When the sheep were all safe in the sheepfold, the shepherd would sit down in the opening. In this way he became the door. If a wild beast, like a wolf or a lion, tried to enter the sheepfold, the shepherd would rise up and defend his flock, even if it cost him his life.
An hireling (someone hired to watch the sheep in place of the shepherd) would flee at a time of danger because he did not really love the sheep.
Jesus declared to the people:
“I am the Good Shepherd: the Good Shepherd giveth His life for the sheep,”
“…I lay down My life for the sheep.”
Again Jesus said to them:
“I am the Good Shepherd, and know My sheep, and am known of Mine.”
In eastern sheepfolds there were often many flocks mingling together at night.
How would a shepherd separate his sheep and be sure he had all his own flock?

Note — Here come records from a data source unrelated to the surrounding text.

Candidate Homo sapiens genes, from OCR of the figure and alias matching: CD80, CD86, CD28

Caption: Classical pathway for T cell activation. Antigen presenting cells, including dendritic cells, B cells, macrophages and others process foreign antigens to peptides and present these in major histocompatibility complexes (MHC). MHC-I present to CD8+ T cells, while MHC-II present to CD4+ T cells. The peptide/MHC complex is recognized by a unique T cell receptor (TCR), representing signal 1. In addition, other receptor/ligand interactions occur which together with the TCR/MHC interaction for the immunological synapse. One such signal is the co-stimulatory interaction between CD28 and the B7 ligands, referred to as Signal 2. In the absence of this interaction full T cell activation does not occur. T cells possess numerous accessory receptors that modify response to Signals 1 and 2, proliferation and cytokine production (Signal 3).
Paper: Inflammation, Immunity, and Hypertensive End-Organ Damage. William G. McMaster, et al. Circ Res. ;116(6):1022-1033. PMC4535695, F1
Pathway figure: Classical pathway for T cell activation
(Gal)1(GlcNAc)1(LFuc)1(Ser/Thr)1 (cpd21740) in ModelSEED biochemistry

KEGG G13054

Formed in:
- UDP-galactose + (GlcNAc)1(LFuc)1(Ser/Thr)1 <=> UDP + (Gal)1(GlcNAc)1(LFuc)1(Ser/Thr)1 (rxn39940)
Consumed in:
- CMP-N-acetylneuraminate + (Gal)1(GlcNAc)1(LFuc)1(Ser/Thr)1 <=> CMP + (Gal)1(GlcNAc)1(LFuc)1(Neu5Ac)1(Ser/Thr)1 (rxn39938)
- CMP-N-acetylneuraminate + (Gal)1(GlcNAc)1(LFuc)1(Ser/Thr)1 <=> CMP + (Gal)1(GlcNAc)1(LFuc)1(Neu5Ac)1(Ser/Thr)1 (rxn39939)
Physiological and multi-omics responses of Neoporphyra haitanensis to dehydration-rehydration cycles
Physiological and multi-omics responses of Neoporphyra haitanensis to dehydration-rehydration cycles. Zekai Wang, et al. BMC Plant Biol. 2022;22:168. PMC8978406, F6

Overview of important pathways in the dehydration-rehydration cycle of Neoporphyra haitanensis. The pathways were reconstructed based on KEGG pathways. A Ascorbate-glutathione antioxidant pathway. B Polyamine metabolism. The square and circular heatmaps showed the normalized intensities of proteins (n = 3) and metabolites (n = 8), respectively. The heatmap data of each protein or metabolite showed the regulation from the HD (hydration), 5% RWC, RH-1 h and RH-12 h groups (from left to right)
Gpr68: innate immunity interactions
Curated in InnateDB. Organism: Mus musculus.

Gpr68 interacts with Irf8 (physical association; Gpr68 dna). chromatin immunoprecipitation array, macrophage, ascites, PMID 21731497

In the morning he would go a little distance from the sheepfold and begin to call his sheep. The Bible calls this hissingfor them. What a scene it must have been to see one sheep after another perk up its ears, make its way out of the sheepfold, and go after their shepherd. The other sheep paid no attention at all to the shepherd’s call. The Lord tells us the secret. The sheep know the voice of their shepherd and they follow him, but the voice of a stranger they will not follow.
The Bible often compares the Lord’s people to sheep.
Perhaps you have memorised the well-known Psalm beginning with: “The Lord is my Shepherd, I shall not want.”
What a beautiful picture of the Lord’s people in the world!
They are taught to hear His voice and follow Him.
“My sheep hear My voice, and I know them, and they follow Me: and I give unto them eternal life; and they shall never perish, neither shall any man pluck them out of My hand.”
They can say: “it is the voice of my Beloved.”
What the Lord told the Jews in His day is also true of many today.
“But ye believe not, because ye are not of My sheep.”